Stymied in Steilacoom, here are some suggestions…
Other beginnings: “It was so long ago that no one is really sure what happened, but this is how I think it occurred.”
“Back before my Great, Great Grandmother was a baby, in a country far from here…”
“When time was just starting to wake up and the world was new…”
“When the world was new and needed a spanking to start it crying…”
“Once, so long ago even the sage is uncertain when it happened…”
“The moon once told me this story, so it must be old…”
“My mother told me, so it must be true…”
“Once, when the animals and plants and people all spoke the same language…”
“Before man got greedy…”
“A long, long time ago, I can still remember how…” (hang on, maybe that one’s taken)
I hope this helps.
Peace,
Simon Brooks, simpleton (as the tags read below)
http://www.SimonBrooksStoryteller.com
That’s right, you have been called a Simpleton. Maybe we’re related! “When the world was new and needed a spanking to start it crying…” Obviously, not a Leboyer birth. These are wonderful “wake up calls.” Thank you.
Thanks for sharing that Simon, I love it! And the others are great too.
“Fado, fado” (long, long ago) is the abbreviated traditional Irish beginning. Though it’s not as wonderfully creative as Mark’s answer, it evokes a strong response in people who grew up with it.
Terse and poetic. “Fado, fado” is haiku on steroids. Like the shard of a hologram, containing the image in its entirety. (Heavens. Who’s going all stream-of-consciousness now?) Anyway…thank you!
I use a version of that for my oldest Irish stories–“Fado fado in Eireann, long, long ago in Ireland…” and sometimes..”When the red deer and gray wolf still roamed the land, and the hills were still covered with trees…”
Or for a longer intro “Before computers or television, before books or paper, before the first tales were written down, there was…”
Yo, Mark! What a wonderful creative exercise. At first I thought you were doing a stream-of-consciousness riff … which I suppose you were … and then you shifted the perspective and tightened the focus on how revving up the narrative engine. Thanks for a lot to ponder here.
Dear Stymied,
I am so sorry that you have never heard any story the way it should be told. What a terrible curse it was to have been placed upon someone. There was only one thing that could have stopped the curse from taking hold that night. It seemed as if the cold, howling winds were a portent for what was to happen. The dark of night had no effect on the happenings inside at the christening. The flickering candlelight threw ominous shadows upon the walls of the sacred place. The eyes of the nursemaid met those of the fairy godmother, and their devious thoughts formed a powerful bond between them. He was the happiest of babies, always smiling and laughing; until that night in the cathedral. I should tell you that centuries ago, when the world still believed in magic, even common folk knew there were secret ways to triumph over evil.

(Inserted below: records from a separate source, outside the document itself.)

* UDP-alpha-D-galactose <=> UDP-alpha-D-galactofuranose (R00505, EC 5.4.99.9). Catalysed by UDP-galactopyranose mutase: BLGT_09640.
* Hexadecanoic acid <=> Palmitoyl-CoA. ATP + Hexadecanoic acid + CoA <=> AMP + Palmitoyl-CoA + Diphosphate (R01280, EC 6.2.1.3). Catalysed by long-chain-fatty-acid---CoA ligase: BLGT_02345, BLGT_05765, BLGT_08060.
* D-Ribose 5-phosphate <=> 5-Phospho-alpha-D-ribose 1-diphosphate. ATP + D-Ribose 5-phosphate <=> AMP + 5-Phospho-alpha-D-ribose 1-diphosphate (R01049, EC 2.7.6.1). Catalysed by ribose-phosphate pyrophosphokinase: BLGT_01365, BLGT_04150.
* D-Ribose 5-phosphate + D-Glyceraldehyde 3-phosphate + L-Glutamine <=> Pyridoxal phosphate. D-Ribose 5-phosphate + D-Glyceraldehyde 3-phosphate + L-Glutamine <=> Pyridoxal phosphate + L-Glutamate + 3 H2O + Orthophosphate (R10089, EC 4.3.3.6). Catalysed by pyridoxal 5'-phosphate synthase pdxS subunit: BLGT_03160; pyridoxal 5'-phosphate synthase pdxT subunit: BLGT_03165.
* 2-Oxoadipate <=> Glutaryl-CoA. 2-Oxoadipate + CoA + NAD+ <=> Glutaryl-CoA + CO2 + NADH + H+ (R01933, EC 1.2.1.-). Catalysed by dihydrolipoyl dehydrogenase: BLGT_03590.
* 3-Oxostearoyl-[acp] <=> (3R)-3-Hydroxyoctadecanoyl-[acyl-carrier protein]. 3-Oxostearoyl-[acp] + NADPH + H+ <=> (3R)-3-Hydroxyoctadecanoyl-[acyl-carrier protein] + NADP+ (R07763, EC 1.1.1.100). Catalysed by 3-oxoacyl-[acyl-carrier protein] reductase: BLGT_00925.
* Octanoic acid <=> [Lipoyl-carrier protein E2]-N6-octanoyl-L-lysine. ATP + Octanoic acid + Lipoyl-carrier protein E2 <=> [Lipoyl-carrier protein E2]-N6-octanoyl-L-lysine + AMP + Diphosphate (R12429, EC 6.3.1.20). Catalysed by lipoate---protein ligase: BLGT_02575.
* CoA <=> Acyl-carrier protein. CoA + Apo-[acyl-carrier protein] <=> Adenosine 3',5'-bisphosphate + Acyl-carrier protein (R01625, EC 2.7.8.7). Catalysed by holo-[acyl-carrier protein] synthase: BLGT_09290.
* Propanoyl-CoA <=> Propanoyl phosphate. Propanoyl-CoA + Orthophosphate <=> Propanoyl phosphate + CoA (R00921, EC 2.3.1.8). Catalysed by phosphate acetyltransferase: BLGT_04115.
* Fumarate <=> L-Aspartate. L-Aspartate <=> Fumarate + Ammonia (R00490, EC 4.3.1.1). Catalysed by aspartate ammonia-lyase: BLGT_01820.
* L-Glutamate <=> L-Glutamine. L-Glutamine + H2O <=> L-Glutamate + Ammonia (R00256, EC 6.3.5.5). Catalysed by carbamoyl-phosphate synthase large subunit: BLGT_07380; carbamoyl-phosphate synthase small subunit: BLGT_07385.
* L-Glutamate <=> D-Glutamate (R00260, EC 5.1.1.3). Catalysed by glutamate racemase: BLGT_07290.
* 2-Oxoglutarate <=> L-Glutamate. 2 L-Glutamate + NADP+ <=> L-Glutamine + 2-Oxoglutarate + NADPH + H+ (R00114, EC 1.4.1.13). Catalysed by glutamate synthase (NADPH) large chain: BLGT_04920; glutamate synthase (NADPH) small chain: gltD.
* (4R)-4-Hydroxy-2-oxoglutarate <=> L-erythro-4-Hydroxyglutamate. L-erythro-4-Hydroxyglutamate + 2-Oxoglutarate <=> (4R)-4-Hydroxy-2-oxoglutarate + L-Glutamate (R05052, EC 2.6.1.1). Catalysed by aspartate aminotransferase: BLGT_09405; aspartate aminotransferase: BLGT_05140.
* Pyridoxine <=> Pyridoxine phosphate. ATP + Pyridoxine <=> ADP + Pyridoxine phosphate (R01909, EC 2.7.1.35). Catalysed by pyridoxine kinase: BLGT_04360.
* Glycine <=> L-Threonine. L-Threonine <=> Glycine + Acetaldehyde (R00751, EC 4.1.2.48). Catalysed by threonine aldolase: BLGT_03455.
* Acetaldehyde <=> Acetate. Acetaldehyde + NAD+ + H2O <=> Acetate + NADH + H+ (R00710, EC 1.2.1.3). Catalysed by aldehyde dehydrogenase (NAD+): BLGT_03340.
* Pyruvate <=> Acetyl-CoA. Pyruvate + CoA + NAD+ <=> Acetyl-CoA + CO2 + NADH + H+ (R00209, EC 1.2.1.104). Catalysed by dihydrolipoyl dehydrogenase: BLGT_03590.
* Pyruvate <=> Acetyl-CoA. Acetyl-CoA + Formate <=> CoA + Pyruvate (R00212, EC 2.3.1.54). Catalysed by formate C-acetyltransferase: BLGT_04260.
* Pyruvate <=> (S)-Lactate. (S)-Lactate + NAD+ <=> Pyruvate + NADH + H+ (R00703, EC 1.1.1.27). Catalysed by L-lactate dehydrogenase: ldh (BLGT_05600), BLGT_06945.
* Pyruvate <=> L-Cysteine. L-Cysteine + H2O <=> Hydrogen sulfide + Pyruvate + Ammonia (R00782, EC 4.4.1.13). Catalysed by cysteine-S-conjugate beta-lyase: BLGT_07330; cysteine-S-conjugate beta-lyase: BLGT_07900, BLGT_09505.
* L-Cystine <=> Thiocysteine. L-Cystine + H2O <=> Pyruvate + Ammonia + Thiocysteine (R02408, EC 4.4.1.13). Catalysed by cysteine-S-conjugate beta-lyase: BLGT_07330; cysteine-S-conjugate beta-lyase: BLGT_07900, BLGT_09505.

The above paragraph may have described the circumstances of your christening, or maybe not. But each sentence by itself, could serve as the beginning of a story. Try playing around with mix-and-match, or substitute other nouns and verbs in specific sentences: “There was only one thing that could have kept her from going out into the cold dark night.” What’s the best, or the worst thing that could happen to your hero? Tell us what that would be, then tell us why it didn’t happen that way in the story. Find a beginning line that makes the listener “beg” to hear more. If you search for it…you will find it.
Oooooo Mark, that’s some powerful stuff there!